Sie alle standen vor der gleichen Situation: Auf dem Boden lag ein Leckerbissen, die Versuchsleiterin sprach ein Fressverbot aus und zog sich dann ein paar Meter zurück. Die Lichtverhältnisse allerdings variierten von Versuch zu Versuch. Mal war der ganze Raum erleuchtet, dann wieder nur das Futter oder nur die Versuchsleiterin. Und manchmal herrschte totale Finsternis. Diese Unterschiede spielen aus Hundesicht offenbar eine große Rolle. Bei völliger Dunkelheit registrierten die Forscher nicht nur viermal so viele Futterdiebstähle wie im Hellen. Die Tiere zögerten auch kaum, bevor sie zuschlugen. "Das ist unglaublich", begeistert sich Juliane Kaminski. "Möglicherweise wissen die Hunde, dass der Mensch sie dann nicht sehen kann."

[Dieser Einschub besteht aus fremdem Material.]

- phosphatidyl-L-serine (1-16:1, 2-16:1) [endoplasmic reticulum membrane] ⇌ phosphatidyl-L-serine (1-16:1, 2-16:1) [cell envelope]. phosphatidyl-L-serine (1-16:1, 2-16:1) transport, ER membrane-cell envelope, encoded by NEO1.
- phosphatidyl-L-serine (1-18:0, 2-16:1) [endoplasmic reticulum membrane] ⇌ phosphatidyl-L-serine (1-18:0, 2-16:1) [cell envelope]. phosphatidyl-L-serine (1-18:0, 2-16:1) transport, ER membrane-cell envelope, encoded by NEO1.
- phosphatidyl-L-serine (1-18:1, 2-16:1) [endoplasmic reticulum membrane] ⇌ phosphatidyl-L-serine (1-18:1, 2-16:1) [cell envelope]. phosphatidyl-L-serine (1-18:1, 2-16:1) transport, ER membrane-cell envelope, encoded by NEO1.
- phosphatidyl-L-serine (1-16:0, 2-18:1) [endoplasmic reticulum membrane] ⇌ phosphatidyl-L-serine (1-16:0, 2-18:1) [cell envelope]. phosphatidyl-L-serine (1-16:0, 2-18:1) transport, ER membrane-cell envelope, encoded by NEO1.
- phosphatidyl-L-serine (1-16:1, 2-18:1) [endoplasmic reticulum membrane] ⇌ phosphatidyl-L-serine (1-16:1, 2-18:1) [cell envelope]. phosphatidyl-L-serine (1-16:1, 2-18:1) transport, ER membrane-cell envelope, encoded by NEO1.
- phosphatidyl-L-serine (1-18:0, 2-18:1) [endoplasmic reticulum membrane] ⇌ phosphatidyl-L-serine (1-18:0, 2-18:1) [cell envelope]. phosphatidyl-L-serine (1-18:0, 2-18:1) transport, ER membrane-cell envelope, encoded by NEO1.
- phosphatidyl-L-serine (1-18:1, 2-18:1) [endoplasmic reticulum membrane] ⇌ phosphatidyl-L-serine (1-18:1, 2-18:1) [cell envelope]. phosphatidyl-L-serine (1-18:1, 2-18:1) transport, ER membrane-cell envelope, encoded by NEO1.
- lignoceric acid [cell envelope] ⇌ lignoceric acid [endoplasmic reticulum membrane]. lignoceric acid transport, cell envelope-ER membrane, no gene assigned.
- cerotic acid [cell envelope] ⇌ cerotic acid [endoplasmic reticulum membrane]. cerotic acid transport, cell envelope-ER membrane, no gene assigned.
- phosphatidate (1-16:0, 2-16:1) [cell envelope] ⇌ phosphatidate (1-16:0, 2-16:1) [endoplasmic reticulum membrane]. phosphatidate (1-16:0, 2-16:1) transport, cell envelope-ER membrane, no gene assigned.
- phosphatidate (1-16:1, 2-16:1) [cell envelope] ⇌ phosphatidate (1-16:1, 2-16:1) [endoplasmic reticulum membrane]. phosphatidate (1-16:1, 2-16:1) transport, cell envelope-ER membrane, no gene assigned.
- phosphatidate (1-18:0, 2-16:1) [cell envelope] ⇌ phosphatidate (1-18:0, 2-16:1) [endoplasmic reticulum membrane]. phosphatidate (1-18:0, 2-16:1) transport, cell envelope-ER membrane, no gene assigned.
- phosphatidate (1-18:1, 2-16:1) [cell envelope] ⇌ phosphatidate (1-18:1, 2-16:1) [endoplasmic reticulum membrane]. phosphatidate (1-18:1, 2-16:1) transport, cell envelope-ER membrane, no gene assigned.
- phosphatidate (1-16:0, 2-18:1) [cell envelope] ⇌ phosphatidate (1-16:0, 2-18:1) [endoplasmic reticulum membrane]. phosphatidate (1-16:0, 2-18:1) transport, cell envelope-ER membrane, no gene assigned.
- phosphatidate (1-16:1, 2-18:1) [cell envelope] ⇌ phosphatidate (1-16:1, 2-18:1) [endoplasmic reticulum membrane]. phosphatidate (1-16:1, 2-18:1) transport, cell envelope-ER membrane, no gene assigned.
- phosphatidate (1-18:0, 2-18:1) [cell envelope] ⇌ phosphatidate (1-18:0, 2-18:1) [endoplasmic reticulum membrane]. phosphatidate (1-18:0, 2-18:1) transport, cell envelope-ER membrane, no gene assigned.
- phosphatidate (1-18:1, 2-18:1) [cell envelope] ⇌ phosphatidate (1-18:1, 2-18:1) [endoplasmic reticulum membrane]. phosphatidate (1-18:1, 2-18:1) transport, cell envelope-ER membrane, no gene assigned.
- 1-phosphatidyl-1D-myo-inositol 4-phosphate (1-16:0, 2-16:1) [cell envelope] ⇌ 1-phosphatidyl-1D-myo-inositol 4-phosphate (1-16:0, 2-16:1) [endoplasmic reticulum membrane]. 1-phosphatidyl-1D-myo-inositol 4-phosphate (1-16:0, 2-16:1) transport, cell envelope-ER membrane, no gene assigned.
- 1-phosphatidyl-1D-myo-inositol 4-phosphate (1-16:1, 2-16:1) [cell envelope] ⇌ 1-phosphatidyl-1D-myo-inositol 4-phosphate (1-16:1, 2-16:1) [endoplasmic reticulum membrane]. 1-phosphatidyl-1D-myo-inositol 4-phosphate (1-16:1, 2-16:1) transport, cell envelope-ER membrane, no gene assigned.
- 1-phosphatidyl-1D-myo-inositol 4-phosphate (1-18:0, 2-16:1) [cell envelope] ⇌ 1-phosphatidyl-1D-myo-inositol 4-phosphate (1-18:0, 2-16:1) [endoplasmic reticulum membrane]. 1-phosphatidyl-1D-myo-inositol 4-phosphate (1-18:0, 2-16:1) transport, cell envelope-ER membrane, no gene assigned.
- 1-phosphatidyl-1D-myo-inositol 4-phosphate (1-18:1, 2-16:1) [cell envelope] ⇌ 1-phosphatidyl-1D-myo-inositol 4-phosphate (1-18:1, 2-16:1) [endoplasmic reticulum membrane]. 1-phosphatidyl-1D-myo-inositol 4-phosphate (1-18:1, 2-16:1) transport, cell envelope-ER membrane, no gene assigned.
- 1-phosphatidyl-1D-myo-inositol 4-phosphate (1-16:0, 2-18:1) [cell envelope] ⇌ 1-phosphatidyl-1D-myo-inositol 4-phosphate (1-16:0, 2-18:1) [endoplasmic reticulum membrane]. 1-phosphatidyl-1D-myo-inositol 4-phosphate (1-16:0, 2-18:1) transport, cell envelope-ER membrane, no gene assigned.
- 1-phosphatidyl-1D-myo-inositol 4-phosphate (1-16:1, 2-18:1) [cell envelope] ⇌ 1-phosphatidyl-1D-myo-inositol 4-phosphate (1-16:1, 2-18:1) [endoplasmic reticulum membrane]. 1-phosphatidyl-1D-myo-inositol 4-phosphate (1-16:1, 2-18:1) transport, cell envelope-ER membrane, no gene assigned.
- 1-phosphatidyl-1D-myo-inositol 4-phosphate (1-18:0, 2-18:1) [cell envelope] ⇌ 1-phosphatidyl-1D-myo-inositol 4-phosphate (1-18:0, 2-18:1) [endoplasmic reticulum membrane]. 1-phosphatidyl-1D-myo-inositol 4-phosphate (1-18:0, 2-18:1) transport, cell envelope-ER membrane, no gene assigned.
- 1-phosphatidyl-1D-myo-inositol 4-phosphate (1-18:1, 2-18:1) [cell envelope] ⇌ 1-phosphatidyl-1D-myo-inositol 4-phosphate (1-18:1, 2-18:1) [endoplasmic reticulum membrane]. 1-phosphatidyl-1D-myo-inositol 4-phosphate (1-18:1, 2-18:1) transport, cell envelope-ER membrane, no gene assigned.
- 1-phosphatidyl-1D-myo-inositol 4,5-bisphosphate (1-16:0, 2-16:1) [cell envelope] ⇌ 1-phosphatidyl-1D-myo-inositol 4,5-bisphosphate (1-16:0, 2-16:1) [endoplasmic reticulum membrane]. 1-phosphatidyl-1D-myo-inositol 4,5-bisphosphate (1-16:0, 2-16:1) transport, cell envelope-ER membrane, no gene assigned.
- 1-phosphatidyl-1D-myo-inositol 4,5-bisphosphate (1-16:1, 2-16:1) [cell envelope] ⇌ 1-phosphatidyl-1D-myo-inositol 4,5-bisphosphate (1-16:1, 2-16:1) [endoplasmic reticulum membrane]. 1-phosphatidyl-1D-myo-inositol 4,5-bisphosphate (1-16:1, 2-16:1) transport, cell envelope-ER membrane, no gene assigned.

Bei früheren Versuchen haben Verhaltensforscher bereits festgestellt, dass Hunde die Aufmerksamkeit ihrer Bezugspersonen sehr gut einschätzen können. So stehlen sie weniger Futter, wenn ein Mensch sie anschaut, als wenn er ihnen den Rücken zudreht oder die Augen schließt. Dazu müssen sie allerdings nicht unbedingt verstehen, was ihr Gegenüber sieht. Sie könnten auch einfach nach der Devise handeln: "Wenn du die Augen eines Menschen siehst, halt dich zurück!"

So einfach haben es sich die Tiere in den neuen Experimenten aber nicht gemacht. Das zeigen die Versuchsdurchgänge, in denen nur ein Teil des Raumes beleuchtet war. Ob die Versuchsleiterin im Licht saß oder nicht, war den Hunden dabei weitgehend egal. Der bloße Anblick eines Menschen hält sie offenbar nicht vom Stehlen ab. War die Lampe dagegen auf das Futter gerichtet, zögerten sie länger oder ließen gleich ganz die Schnauze davon. Allerdings nur, solange die Leiterin anwesend war. Verließ sie den Raum, fraßen die meisten Kandidaten das beleuchtete Futter sogar schneller als das im Dunkeln liegende. Hunde scheinen also tatsächlich zu verstehen, ob der Mensch den Leckerbissen und damit auch den potenziellen Dieb im Blick hat oder nicht. Sie können die Welt also aus der Perspektive eines anderen betrachten. Das ist eine beachtliche geistige Leistung.

Es gibt allerdings noch einige andere Arten, die dazu in der Lage sind. Dazu gehören neben den Schimpansen auch die Westlichen Buschhäher. Wenn sich diese nordamerikanischen Rabenvögel von der Konkurrenz beobachtet fühlen, verstecken sie ihr Futter lieber an schummrigen statt an hell erleuchteten Plätzen. Ist dagegen kein Artgenosse anwesend, sind ihnen die Lichtverhältnisse egal. Die Talente von Rabenvögeln und Schimpansen reichen sogar noch weiter: Neben der aktuellen Lage berücksichtigen sie bei ihren Entscheidungen auch das, was ihr Gegenüber in der Vergangenheit gesehen hat. Damit aber scheinen Hunde dann doch überfordert zu sein.